Os trabalhadores das bilheteiras e revisores da CP iniciaram este domingo uma greve nacional de três dias, até terça-feira, que a empresa admite que possa causar “fortes perturbações” na circulação de comboios a nível nacional.

[Pode ouvir aqui as declarações do presidente do SFRCI, Luís Bravo, à Rádio Observador]

Comboios parados.

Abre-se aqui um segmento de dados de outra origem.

Subsystem: Phosphatidylinositol signaling system
Cardiolipin Biosynthesis CL(13:0/13:0/a-15:0/a-21:0) (PW308925)

Organism: Mus musculus
Category: Metabolic
Propagated by homology from PW226974

Summary:
Cardiolipin (CL) is an important component of the inner mitochondrial membrane where it constitutes about 20% of the total lipid composition. It is essential for the optimal function of numerous enzymes that are involved in mitochondrial energy metabolism (Wikipedia). Cardiolipin biosynthesis occurs mainly in the mitochondria, but there also exists an alternative synthesis route for CDP-diacylglycerol that takes place in the endoplasmic reticulum. This second route may supplement this pathway. All membrane-localized enzymes are coloured dark green in the image. First, dihydroxyacetone phosphate (or glycerone phosphate) from glycolysis is used by the cytosolic enzyme glycerol-3-phosphate dehydrogenase [NAD(+)] to synthesize sn-glycerol 3-phosphate. Second, the mitochondrial outer membrane enzyme glycerol-3-phosphate acyltransferase esterifies an acyl-group to the sn-1 position of sn-glycerol 3-phosphate to form 1-acyl-sn-glycerol 3-phosphate (lysophosphatidic acid or LPA). Third, the enzyme 1-acyl-sn-glycerol-3-phosphate acyltransferase converts LPA into phosphatidic acid (PA or 1,2-diacyl-sn-glycerol 3-phosphate) by esterifying an acyl-group to the sn-2 position of the glycerol backbone. PA is then transferred to the inner mitochondrial membrane to continue cardiolipin synthesis. Fourth, magnesium-dependent phosphatidate cytidylyltransferase catalyzes the conversion of PA into CDP-diacylglycerol. Fifth, CDP-diacylglycerol--glycerol-3-phosphate 3-phosphatidyltransferase synthesizes phosphatidylglycerophosphate (PGP). Sixth, phosphatidylglycerophosphatase and protein-tyrosine phosphatase dephosphorylates PGP to form phosphatidylglycerol (PG). Last, cardiolipin synthase catalyzes the synthesis of cardiolipin by transferring a phosphatidyl group from a second CDP-diacylglycerol to PG. It requires a divalent metal cation cofactor.

Proteins:
Glycerol-3-phosphate dehydrogenase [NAD(+)], cytoplasmic (Gpd1, P13707); Glycerol-3-phosphate dehydrogenase [NAD(+)], cytoplasmic (Gpd1, Q5DTS5); 1-Acyl-sn-glycerol-3-phosphate acyltransferase epsilon (Agpat5, Q9D1E8); 1-acyl-sn-glycerol-3-phosphate acyltransferase epsilon (Agpat5, Q8CGN6); Phosphatidate cytidylyltransferase 2 (Cds2, Q99L43); Phosphatidate cytidylyltransferase 2 (Cds2, Q6NSU1); CDP-diacylglycerol--glycerol-3-phosphate 3-phosphatidyltransferase, mitochondrial (Pgs1, Q8BHF7); CDP-diacylglycerol--glycerol-3-phosphate 3-phosphatidyltransferase, mitochondrial (Pgs1, Q8R4R7); Phosphatidylglycerophosphatase and protein-tyrosine phosphatase 1 (Ptpmt1, Q66GT5); Phosphatidylglycerophosphatase and protein-tyrosine phosphatase 1 (Ptpmt1, Q9D622); Glycerol-3-phosphate acyltransferase; Cardiolipin synthase

Genes in the diagram:
Gpam, Crls1

Metabolites:
CDP-DG(a-15:0/a-21:0); Coenzyme A; Cytidine monophosphate; Cytidine triphosphate; Dihydroxyacetone phosphate; Glycerol 3-phosphate; Hydrogen Ion; NAD; NADH; PG(16:0/16:0); Phosphate; Pyrophosphate; Tridecanoyl-CoA; Water

Reactions among these elements:
1. Dihydroxyacetone phosphate + NADH => Glycerol 3-phosphate + NAD; catalysed by Glycerol-3-phosphate dehydrogenase [NAD(+)], cytoplasmic (Gpd1)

Greve da CP com “adesão em massa”

A CP alertou que domingo, segunda e terça-feira — os três dias da greve convocada pelo SFRCI, em protesto contra a proposta de regulamento de carreiras e reclamando aumentos salariais e o cumprimento do acordo de empresa – “podem ocorrer fortes perturbações na circulação de comboios a nível nacional”.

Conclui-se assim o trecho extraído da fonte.